Dall’analisi elaborata dalla CGIA emerge l’elevato costo annuo che le imprese devono sostenere per la burocrazia e la gestione dei rapporti con la P.A.: si stima una spesa di 57 miliardi di euro; segue il dato sui debiti contratti nei confronti di privati fornitori dalla P.A: ammontano a oltre 53 miliardi di euro. La giustizia civile ci costa 40 miliardi di euro l’anno; mentre gli sprechi nella sanità pubblica incido sul Pil per 24 miliardi di euro circa.  

Con questi numeri è doveroso intervenire sugli sprechi dello Stato, determinati anche dalle innumerevoli norme che fanno del nostro quadro normativo quello più complesso e caotico, rispetto per esempio a quello di alti Paese europei.  Si stima che in Italia vi siano circa 160000 norme tra statali, regionali e locali.

E questo quadro normativo così intricato e per nulla snello è stato tale anche in questa emergenza sanitaria ed economica, come accaduto a migliaia di attività economiche che non sono riuscite ad accedere agli aiuti economici messi a disposizione dal Governo per far fronte alla mancanza di liquidità improvvisa dovuta al lockdown, o ai ritardi riscontrati nei pagamenti degli ammortizzatori sociali destinati a quei lavoratori che improvvisamente sono passati alla Cassa integrazione, o che hanno perso la propria occupazione.

Il prossimo futuro sarà ancora tortuoso a causa dell’emergenza sanitaria, sociale ed economica che ci ha investiti e che ci accompagnerà ancora per molto.
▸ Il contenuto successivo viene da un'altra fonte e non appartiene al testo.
Cardiolipin Biosynthesis CL(13:0/i-17:0/20:0/23:0) (SMP0198291)

Organism: Homo sapiens
Category: Metabolic

Description
Cardiolipin (CL) is an important component of the inner mitochondrial membrane where it constitutes about 20% of the total lipid composition. It is essential for the optimal function of numerous enzymes that are involved in mitochondrial energy metabolism (Wikipedia). Cardiolipin biosynthesis occurs mainly in the mitochondria, but there also exists an alternative synthesis route for CDP-diacylglycerol that takes place in the endoplasmic reticulum. This second route may supplement this pathway. All membrane-localized enzymes are coloured dark green in the image. First, dihydroxyacetone phosphate (or glycerone phosphate) from glycolysis is used by the cytosolic enzyme glycerol-3-phosphate dehydrogenase [NAD(+)] to synthesize sn-glycerol 3-phosphate. Second, the mitochondrial outer membrane enzyme glycerol-3-phosphate acyltransferase esterifies an acyl-group to the sn-1 position of sn-glycerol 3-phosphate to form 1-acyl-sn-glycerol 3-phosphate (lysophosphatidic acid or LPA). Third, the enzyme 1-acyl-sn-glycerol-3-phosphate acyltransferase converts LPA into phosphatidic acid (PA or 1,2-diacyl-sn-glycerol 3-phosphate) by esterifying an acyl-group to the sn-2 position of the glycerol backbone. PA is then transferred to the inner mitochondrial membrane to continue cardiolipin synthesis. Fourth, magnesium-dependent phosphatidate cytidylyltransferase catalyzes the conversion of PA into CDP-diacylglycerol. Fifth, CDP-diacylglycerol--glycerol-3-phosphate 3-phosphatidyltransferase synthesizes phosphatidylglycerophosphate (PGP). Sixth, phosphatidylglycerophosphatase and protein-tyrosine phosphatase dephosphorylates PGP to form phosphatidylglycerol (PG). Last, cardiolipin synthase catalyzes the synthesis of cardiolipin by transferring a phosphatidyl group from a second CDP-diacylglycerol to PG. It requires a divalent metal cation cofactor.

References
PMID 16678169, PMID 21173190, PMID 22409430, PMID 18238778, PMID 16460752, PMID 24549054, PMID 7772607, PMID 14702039, PMID 17974005
4-hydroxymandelate degradation
1. 4-hydroxybenzaldehyde:NAD+ oxidoreductase, EC 1.2.1.28
   H2O + NAD + p-Hydroxybenzaldehyde <-> 2 H+ + NADH + 4-Hydroxybenzoate  (cytosol)
   Genes: WP_003642338.1
2. 3-hydroxybenzaldehyde:NAD+ oxidoreductase, EC 1.2.1.28
   H2O + NAD + 3-Hydroxybenzaldehyde <-> 2 H+ + NADH + 3-Hydroxybenzoate  (cytosol)
   Genes: WP_003642338.1

4-hydroxybenzoate biosynthesis IV (plants)
1. 4-hydroxybenzaldehyde:NAD+ oxidoreductase, EC 1.2.1.28
   H2O + NAD + p-Hydroxybenzaldehyde <-> 2 H+ + NADH + 4-Hydroxybenzoate  (cytosol)
   Genes: WP_003642338.1
2. 3-hydroxybenzaldehyde:NAD+ oxidoreductase, EC 1.2.1.28
   H2O + NAD + 3-Hydroxybenzaldehyde <-> 2 H+ + NADH + 3-Hydroxybenzoate  (cytosol)
   Genes: WP_003642338.1

L-serine biosynthesis II
1. D-Glycerate:NAD+ 2-oxidoreductase, EC 1.1.1.29
   NAD + Glycerate <-> H+ + NADH + Hydroxypyruvate  (cytosol)
   Genes: WP_003640741.1 or WP_003641121.1

L-citrulline degradation
1. Carbamoyl-phosphate:L-ornithine carbamoyltransferase, EC 2.1.3.3
   Carbamoylphosphate + Ornithine -> Phosphate + H+ + Citrulline  (cytosol)
   Genes: WP_013355203.1

L-ornithine degradation II (Stickland reaction)
1. Carbamoyl-phosphate:L-ornithine carbamoyltransferase, EC 2.1.3.3
   Carbamoylphosphate + Ornithine -> Phosphate + H+ + Citrulline  (cytosol)
   Genes: WP_013355203.1

ARGDEGRAD-PWY2
1. Carbamoyl-phosphate:L-ornithine carbamoyltransferase, EC 2.1.3.3
   Carbamoylphosphate + Ornithine -> Phosphate + H+ + Citrulline  (cytosol)
   Genes: WP_013355203.1

S-methyl-5'-thioadenosine degradation IV
1. Methylthioadenosine methylthioribohydrolase, EC 3.2.2.9, 3.2.2.16
   H2O + 5-Methylthioadenosine <-> Adenine + 5-Methylthio-D-ribose  (cytosol)
   Genes: WP_003640845.1

S-methyl-5'-thioadenosine degradation I
1. Methylthioadenosine methylthioribohydrolase, EC 3.2.2.9, 3.2.2.16
   H2O + 5-Methylthioadenosine <-> Adenine + 5-Methylthio-D-ribose  (cytosol)
   Genes: WP_003640845.1

aminopropanol phosphate biosynthesis II
1. L-Threonine:NAD+ oxidoreductase, EC 1.1.1.103
   NAD + L-Threonine -> H+ + NADH + L-2-Amino-acetoacetate  (cytosol)
   Genes: WP_003644879.1

L-threonine degradation II
1. L-Threonine:NAD+ oxidoreductase, EC 1.1.1.103
   NAD + L-Threonine -> H+ + NADH + L-2-Amino-acetoacetate  (cytosol)
   Genes: WP_003644879.1

UDP-beta-L-arabinose biosynthesis I (from UDP-alpha-D-xylose)
1. UDP-L-arabinose 4-epimerase, EC 5.1.3.5
   UDP-L-arabinose <-> UDP-xylose  (cytosol)
   Genes: WP_013355240.1 or WP_013356033.1

ribitol degradation II
1. D-Ribitol-5-phosphate:NAD+ 2-oxidoreductase, EC 1.1.1.137
   NAD + Ribitol 5-phosphate <-> 2 H+ + NADH + D-Ribulose5-phosphate  (cytosol)
   Genes: WP_013355544.1
2. D-Ribitol-5-phosphate:NADP+ 2-oxidoreductase, EC 1.1.1.137
   NADP + Ribitol 5-phosphate <-> 2 H+ + NADPH + D-Ribulose5-phosphate  (cytosol)
   Genes: WP_013355544.1

4-deoxy-L-threo-hex-4-enopyranuronate degradation
1. 2-Dehydro-3-deoxy-D-gluconate:NAD+ 5-oxidoreductase, EC 1.1.1.125
   NAD + 2-keto-3-deoxygluconate <-> H+ + NADH + 2,5-Diketo-3-deoxy-D-gluconate  (cytosol)
   Genes: WP_003643078.1

3,6-anhydro-alpha-L-galactopyranose degradation
1. 2-Dehydro-3-deoxy-D-gluconate:NAD+ 5-oxidoreductase, EC 1.1.1.125
   NAD + 2-keto-3-deoxygluconate <-> H+ + NADH + 2,5-Diketo-3-deoxy-D-gluconate  (cytosol)
   Genes: WP_003643078.1

2-deoxy-D-glucose 6-phosphate degradation
1. 2-Dehydro-3-deoxy-D-gluconate:NAD+ 5-oxidoreductase, EC 1.1.1.125
   NAD + 2-keto-3-deoxygluconate <-> H+ + NADH + 2,5-Diketo-3-deoxy-D-gluconate  (cytosol)
   Genes: WP_003643078.1
2. 2-deoxy-D-gluconate 3-dehydrogenase, EC 1.1.1.125
   NAD + 2-Deoxy-D-gluconate <-> H+ + NADH + 3-Dehydro-2-deoxy-D-gluconate  (cytosol)
   Genes: WP_003643078.1

methylamine degradation II
1. L-Glutamate:methylamine ligase (ADP-forming), EC 6.3.4.12
   ATP + L-Glutamate + Methanamine -> Phosphate + H+ + ADP + N5-Methyl-L-glutamine  (cytosol)
   Genes: WP_003640333.1

trehalose degradation VI (periplasmic)
1. D-glucose 1-epimerase, EC 5.1.3.3
   D-Glucose <-> beta-D-Glucose  (cytosol)
   Genes: WP_022638265.1
2. aldose-1-epimerase, EC 5.1.3.3
   beta D-Galactose <-> Galactose  (cytosol)
   Genes: WP_022638265.1

myo-inositol degradation I
1. 2-Deoxy-5-keto-D-gluconic acid 6-phosphate Dihydroxyacetone phosphate-lyase, EC 4.1.2.29
   DKHP <-> Glycerone-phosphate + 3-Oxopropanoate  (cytosol)
   Genes: WP_003641904.1

D-arabitol degradation
1. ATP:D-xylulose 5-phosphotransferase, EC 2.7.1.17
   ATP + D-Lyxulose -> H+ + ADP + D-Xylulose5-phosphate  (cytosol)
   Genes: WP_022638562.1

E in questo quadro, come afferma il Segretario dell’FNA Cosimo Nesci, è importante pensare alla semplificazione normativa in modo da accelerare i tempi di risposta della macchina statale: attraverso la riduzione del numero di leggi, e il monitoraggio e la valutazione del loro impatto sul tessuto sociale per poterne valutare miglioramenti, consolidare l’informatizzazione della Pubblica Amministrazione, attraverso la standardizzazione delle procedure telematiche, la formazione del personale pubblico, l’interconnessione delle banche dati.

Il decreto semplificazioni è stato approvato in via definitiva il 10 settembre scorso, ma le misure di semplificazione pensate non sembrano preannunciare quell’impatto sul dinamismo e sull’efficienza di cui l’attuale Società Italiana necessità per rispondere alle sfide del prossimo futuro.